I love..

These are the books that I love, that I have re-read and will re-read again. The books I cannot forget, and that I cart with me as I move from one tiny shared house to another, instead of putting in storage with the rest of my library. This is, and will hopefully always be, a work in progress. It is also in no particular order.

The Virgin Suicides

Sometimes, I often find, where you read a book is as important to the reading experience as the pages themselves. You must read Captain Corelli’s Mandolin on a Greek island, and A Room with a View in Florence. And most importantly of all, read The Virgin Suicides in summer, on a hazy afternoon, in a slightly sleepy mood. That might sound crazy specific, but really, it makes all the difference. This is an indistinct, dreamy novel of teenage obsession, based on the concept that nothing ever feels so strong or hurts so deeply as first love. The first love in question is directed collectively at the five enigmatic Lisbon sisters, seen through the eyes of a group of boys who live on their street. I guess the title of the novel gives away much of the plot and the reader never gets to know the sisters, beyond fleeting glimpses into their claustrophobic world. So, if you’re a reader who likes all your loose ends tied up, this may not be the one for you. Personally, I thought that it was a lovely read, elegantly written and haunting. The story, like all good mysteries, hangs in the memory, but no explanation will ever be given. It reminded me of the bittersweet essence of growing up, and how painful it is to learn that not everything can be explained away.

 

Our Mutual Friend

This exercise, of digging out my favourite books, has surprised me, in that most of the books that immediately sprung to mind where those discovered during my teenage years. The question- Am I just dragging around a lot of old baggage? – is one that I feel I may have to address in the coming year. It will be 2010 after all, a shiny new decade, and my quarter century. Ugh, scary.
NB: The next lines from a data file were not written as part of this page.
neurotrophin TRK receptor signaling pathway
Sus scrofa, Gene Ontology annotations

The series of molecular signals initiated by neurotrophin binding to its receptor on the surface of a target cell where the receptor possesses tyrosine kinase activity, and ending with the regulation of a downstream cellular process, e.g. transcription.

Identifier: GO:0048011
Synonyms: tropomyosin-receptor-kinase signaling
Parent terms: is a cell surface receptor protein tyrosine kinase signaling pathway; is a neurotrophin signaling pathway
Aspect: biological process
Evidence codes: IBA biological aspect of ancestor; IEA electronic annotation

Genes annotated directly (5):
- AKT1S1 (AKT1 substrate 1): involved in, IEA
- HAP1 (huntingtin associated protein 1): involved in, IBA; IEA
- NGF (nerve growth factor): involved in, IEA
- NTRK1 (neurotrophic receptor tyrosine kinase 1): involved in, IEA
- ZFYVE27 (zinc finger FYVE-type containing 27): involved in, IBA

Anyway, enough of that. Without further ado I would like to present a book read just this year; a book that I just can’t get out of my head. I like to think I’ve read a respectable amount of Dickens for someone my age, yet I can’t help thinking I wasn’t ready for Our Mutual Friend, (In case you are interested, I’d previously read A Christmas Carol, A Tale of Two Cities, Hard Times and Great Expectations), and it came at me like a weighty 880 page smack in the face. For the first 600 pages, it was a struggle to force myself to read it. Something didn’t flow for me, and every page was an effort. Then, miraculously, at almost exactly page 600 I turned a corner and rolled downhill to the resolution, loving every minute. Thus, Our Mutual friend earned its place in this list, and the title of Most Extraordinary Book I Have Ever Read.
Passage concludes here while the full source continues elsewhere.